I would seriously question any attorney who is offering you assurances that you’ll not have to pay her anything and would encourage you to get a second opinion.
Also, even if you and your wife both knew with certainty that you’d have to pay her no alimony, know that you two are employing two drastically different calculi in assessing the costs and benefits of divorce. Based on what you’ve shared, your wife seems inclined to nuke your marriage for frivolous reasons. To most rational people, this seems crazy, irresponsible and probably sinful, but this is not how she sees it. Most people purport to recognize at least superficially the absolutely devastating practical impact, notably financial, that divorce brings to bear on those affected by it; in truth, few really do, especially those initiating them. Your wife views her freedom from you as worth the cost of the diminished standard of living she’ll realize as a result, and that view is being flavored by the prospect of having you continue to hold up your end of the marital bargain, at least in part, while she gets to chuck hers. Do not assume that the stark reality of life after divorce will suddenly change her mind; if anything the adversarial nature of the process will harden her heart and cause her to rationalize her decision and cast you as the bad guy even more than she already has.

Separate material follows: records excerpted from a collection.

PRKCA interacts with MRPL43 (IntAct) [PMID 32814053]; MTOR (BioGRID) [PMID 21045808]; MUS81 (BioGRID) [PMID 33961781]; MYC (BioGRID) [PMID 29467282]; MYLK (HPRD) [PMID 3160694]; MYO1C (IntAct/BioGRID) [PMID 31980649]; MYOD1 (HPRD) [PMID 1335366]; NCF1 (IntAct/BioGRID/HPRD) [PMID 11145703, 12056906, 17069809]; NDUFV1 (IntAct) [PMID 32814053]; NF2 (BioGRID) [PMID 21750658]; NFATC1 (HPRD) [PMID 9072970]; NFE2L2 (BioGRID) [PMID 12947090]; NFKBIA (BioGRID) [PMID 10398585]; NHERF1 (BioGRID) [PMID 12954600]; NHERF2 (BioGRID) [PMID 12954600]; NOS1 (HPRD) [PMID 10400690]; NOXA1 (BioGRID) [PMID 20110267]; NPM1 (BioGRID) [PMID 23402259]; NR1H2 (BioGRID) [PMID 18372238]; NRGN (HPRD) [PMID 8080473]; NTRK1 (BioGRID) [PMID 25921289]; NUMB (BioGRID/HPRD) [PMID 17203073, 21122105]; NXF1 (BioGRID) [PMID 22658674]; OCLN (HPRD) [PMID 11502742]; OGG1 (BioGRID/HPRD) [PMID 12034821].
PRKCA interacts with OPALIN (BioGRID) [PMID 33961781]; OPRD1 (HPRD) [PMID 11085981]; OXA1L (IntAct) [PMID 32814053]; PA2G4 (HPRD) [PMID 11325528]; PALM2AKAP2 (BioGRID) [PMID 36736316]; PAM (HPRD) [PMID 8530412]; PARD6A (BioGRID) [PMID 25118327]; PATJ (IntAct) [PMID 17235357]; PDE4DIP (BioGRID) [PMID 36736316]; PDE7A (BioGRID) [PMID 33961781]; PEA15 (HPRD) [PMID 9721757]; PEBP1 (BIND/HPRD) [PMID 14654844]; PELO (IntAct) [PMID 32814053]; PER2 (BioGRID) [PMID 35122331]; PEX3 (BioGRID) [PMID 33961781]; PFKFB1 (BioGRID) [PMID 15896703]; PFKFB2 (HPRD) [PMID 1322130]; PHB2 (BioGRID) [PMID 28555617]; PHF20L1 (BioGRID) [PMID 33961781]; PIAS3 (IntAct) [PMID 32814053]; PICK1 (BioGRID/HPRD) [PMID 9405395, 11007882]; PIGK (BioGRID) [PMID 33961781]; PIM1 (IntAct) [PMID 30017192]; PIP5K1A (IntAct/BioGRID) [PMID 28514442, 33961781]; PITPNB (BioGRID) [PMID 33961781].
PRKCA interacts with PLA2G4A (BioGRID) [PMID 16963226]; PLB1 (IntAct) [PMID 32814053]; PLCB1 (HPRD) [PMID 11278470]; PLCG2 (BioGRID/HPRD) [PMID 16923831]; PLD1 (BioGRID/HPRD) [PMID 11459228, 12839565, 16923831]; PLD2 (BioGRID/HPRD) [PMID 11042115, 11459228]; PLEKHA4 (BioGRID) [PMID 31091453]; POLB (HPRD) [PMID 2040602]; POLI (IntAct) [PMID 32814053]; POLR1E (BioGRID) [PMID 35831314]; PPARA (HPRD) [PMID 16042408]; PPARG (BioGRID) [PMID 17325208]; PPM1A (BioGRID) [PMID 18586681]; PPP1R14A (BioGRID/HPRD) [PMID 15003508]; PPY (BioGRID) [PMID 33961781]; PRKAR1A (BioGRID) [PMID 31980649, 36736316]; PRKAR1B (BioGRID) [PMID 36736316]; PRKAR2A (BioGRID) [PMID 36736316]; PRKAR2B (BioGRID) [PMID 36736316]; PRKCB (IntAct/BioGRID) [PMID 28514442, 32707033, 33961781]; PRKCD (IntAct/BioGRID) [PMID 32707033]; PRKCE (IntAct/BioGRID) [PMID 16810323, 31980649]; PRKCG (IntAct/BioGRID) [PMID 28514442, 31980649, 32707033, 33961781]; PRKCH (IntAct/BioGRID) [PMID 28514442, 33961781]; PRKCZ (BioGRID/HPRD) [PMID 12162751, 31980649].
PRKCA interacts with PRKG1 (HPRD) [PMID 12609995]; PRKN (BioGRID) [PMID 35509820]; PROS1 (IntAct) [PMID 32814053]; PRPS1 (IntAct/BioGRID) [PMID 31980649]; PRPS2 (IntAct/BioGRID) [PMID 31980649]; PRPSAP1 (IntAct/BioGRID) [PMID 31980649]; PRPSAP2 (IntAct/BioGRID) [PMID 31980649]; PSAP (BioGRID) [PMID 35831314]; PSMB4 (IntAct/BioGRID) [PMID 21988832]; PSMB6 (BioGRID) [PMID 35831314]; PSMB7 (BioGRID) [PMID 35831314]; PTGIR (BioGRID/HPRD) [PMID 9722557]; PTPN1 (BioGRID) [PMID 8491187]; PTPN11 (HPRD) [PMID 11781100]; PTPN12 (HPRD) [PMID 7520867]; PTPN6 (HPRD) [PMID 15269224]; RABL6 (IntAct) [PMID 32814053]; RAC1 (IntAct/HPRD) [PMID 11284700, 16628218]; RACK1 (BioGRID/HPRD) [PMID 12435334]; RAF1 (HPRD) [PMID 8321321]; RALBP1 (IntAct/BioGRID/HPRD) [PMID 16087181]; RARA (BioGRID/HPRD) [PMID 12000751, 23402259]; RBCK1 (BioGRID) [PMID 25118570]; RDH11 (BioGRID) [PMID 33961781]; RGS19 (HPRD) [PMID 10760275].
PRKCA interacts with RGS2 (BioGRID/HPRD) [PMID 11063746]; RGS7 (HPRD) [PMID 12077120]; RHO (HPRD) [PMID 11498053]; RHOA (HPRD) [PMID 11284700]; RHOBTB1 (IntAct) [PMID 32814053]; RICTOR (IntAct/BioGRID) [PMID 18566587]; RIGI (BioGRID) [PMID 22114345]; RMND1 (IntAct) [PMID 32814053]; RNF150 (IntAct) [PMID 32814053]; RNF31 (BioGRID) [PMID 25118570]; RPL10 (HPRD) [PMID 9016777]; RPL35A (IntAct) [PMID 32814053]; RPS6KA2 (IntAct) [PMID 16810323]; RRAD (BioGRID/HPRD) [PMID 7876254, 9677319]; RRP1B (BioGRID) [PMID 36736316]; SACM1L (IntAct/BioGRID) [PMID 21988832]; SBF1 (IntAct) [PMID 27880917]; SCP2 (BioGRID) [PMID 33961781]; SCRIB (BioGRID) [PMID 20622900]; SCTR (HPRD) [PMID 9506976]; SDC2 (BioGRID/HPRD) [PMID 9244383]; SDC4 (IntAct/HPRD) [PMID 11916978, 12571249]; SDHC (IntAct) [PMID 32814053]; SELL (BIND/BioGRID) [PMID 15192100]; SEMG1 (HPRD) [PMID 12399526].
PRKCA interacts with SEMG2 (HPRD) [PMID 12399526]; SEPTIN6 (IntAct) [PMID 32814053]; SEPTIN9 (BioGRID) [PMID 30975701]; SERBP1 (BioGRID) [PMID 33961781]; SET (IntAct) [PMID 32814053]; SHC1 (HPRD) [PMID 12052829]; SHCBP1 (IntAct/BioGRID) [PMID 28514442, 33961781]; SIGMAR1 (HPRD) [PMID 7644499]; SLC1A1 (BioGRID/HPRD) [PMID 12843260]; SLC25A11 (BioGRID) [PMID 26186194]; SLC25A41 (IntAct/BioGRID) [PMID 26186194, 28514442, 33961781]; SLC6A9 (HPRD) [PMID 7595479]; SLK (BioGRID) [PMID 35831314]; SMURF1 (BioGRID) [PMID 20804422]; SNAP23 (HPRD) [PMID 12930825]; SNAP25 (HPRD) [PMID 12459461]; SNCA (IntAct) [PMID 32814053]; SNX10 (IntAct) [PMID 32814053]; SOX10 (IntAct) [PMID 32814053]; SPAG1 (BioGRID/HPRD) [PMID 11517287]; SPP1 (HPRD) [PMID 8663267]; SRC (HPRD) [PMID 2996780]; SRSF9 (BioGRID) [PMID 35831314]; STARD7 (IntAct/BioGRID) [PMID 28514442, 33961781]; STMN1 (BioGRID) [PMID 8325880].
PRKCA interacts with STXBP1 (BioGRID/HPRD) [PMID 8631738, 12519779]; SYK (HPRD) [PMID 12881490]; SYNGR3 (IntAct) [PMID 32814053]; TAS2R20 (BioGRID) [PMID 33961781]; TAS2R7 (IntAct/BioGRID) [PMID 26186194, 28514442]; TBXA2R (BioGRID) [PMID 11504827, 12370102]; TCF4 (IntAct) [PMID 32814053]; TEP1 (BioGRID/HPRD) [PMID 9837921]; TERT (BioGRID/HPRD) [PMID 9837921]; TES (BioGRID) [PMID 28378594]; TFAP4 (BioGRID) [PMID 33961781]; TFDP2 (BioGRID) [PMID 33961781]; THOC5 (HPRD) [PMID 15221008]; TIAM1 (BioGRID/HPRD) [PMID 10212259]; TMEM120A (BioGRID) [PMID 33961781]; TMEM176B (IntAct) [PMID 32814053]; TMEM185A (BioGRID) [PMID 26186194]; TMEM53 (BioGRID) [PMID 33961781]; TMT1A (IntAct) [PMID 32814053]; TNNI3 (HPRD) [PMID 15134451]; TNNT2 (HPRD) [PMID 8798526]; TNP1 (BioGRID) [PMID 9837753]; TNP2 (BioGRID) [PMID 9837753]; TOP2A (BioGRID/HPRD) [PMID 7499337]; TP53 (HPRD) [PMID 9935181].
PRKCA interacts with TRIB3 (BioGRID) [PMID 32694521]; TRIM41 (IntAct/BioGRID) [PMID 17893151]; TRIM67 (BioGRID) [PMID 36215168]; TRNT1 (BioGRID) [PMID 33961781]; TRPC3 (HPRD) [PMID 9853757]; TRPV6 (BioGRID/HPRD) [PMID 11248124]; TUBD1 (BioGRID) [PMID 33961781]; TYK2 (IntAct) [PMID 17290288]; UBA5 (BioGRID) [PMID 33961781]; UBC (IntAct) [PMID 18566587]; UBL4A (BioGRID) [PMID 33961781]; UNG (IntAct) [PMID 32814053]; UQCRB (BioGRID) [PMID 26186194]; USP38 (IntAct) [PMID 32814053]; VAPA (BioGRID) [PMID 36736316]; VARS1 (IntAct/BioGRID) [PMID 31980649]; VCL (HPRD) [PMID 11741957]; VIRMA (BioGRID) [PMID 29507755]; VNN2 (IntAct) [PMID 32814053]; VPS4B (BioGRID) [PMID 26186194]; VTN (BioGRID/HPRD) [PMID 9030777]; WWC1 (BioGRID) [PMID 24682284]; WWC2 (BioGRID) [PMID 24682284]; WWC3 (BioGRID) [PMID 24682284]; WWOX (IntAct) [PMID 32814053].
PRKCA interacts with XK (HPRD) [PMID 9647734]; YWHAG (BioGRID/HPRD) [PMID 10433554]; YWHAQ (BioGRID) [PMID 36736316]; YWHAZ (BioGRID/HPRD) [PMID 11950841]; ZDHHC23 (BioGRID) [PMID 33961781]; ZFYVE21 (IntAct) [PMID 32814053]; ZNF444 (IntAct) [PMID 32814053]; ZRANB1 (BioGRID) [PMID 35944360]; ZSCAN9 (IntAct) [PMID 32814053].
PRKCA is in a complex with KDR (CORUM) [PMID 20501673]; MAPK1 (CORUM) [PMID 20501673]; MAPK3 (CORUM) [PMID 20501673]; PLCG2 (CORUM) [PMID 16923831]; PLD1 (CORUM) [PMID 16923831]; S1PR1 (CORUM) [PMID 20501673]; S1PR2 (CORUM) [PMID 20501673]; S1PR3 (CORUM) [PMID 20501673]; S1PR5 (CORUM) [PMID 20501673].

You seriously need to recognize the perverse incentives at play for the participants in the system, namely the attorneys. It is not in their interest to emphasize the worst possible outcome, or even the likely outcome. Most importantly, it is never in their interest, nor any other regular participant in the system, to have the process stop. Put simply, it is literally you against everyone else.
I truly, truly feel for you as I have recently seen my life’s journey take a momentous turn for the worse. Please do everything you can to save your marriage.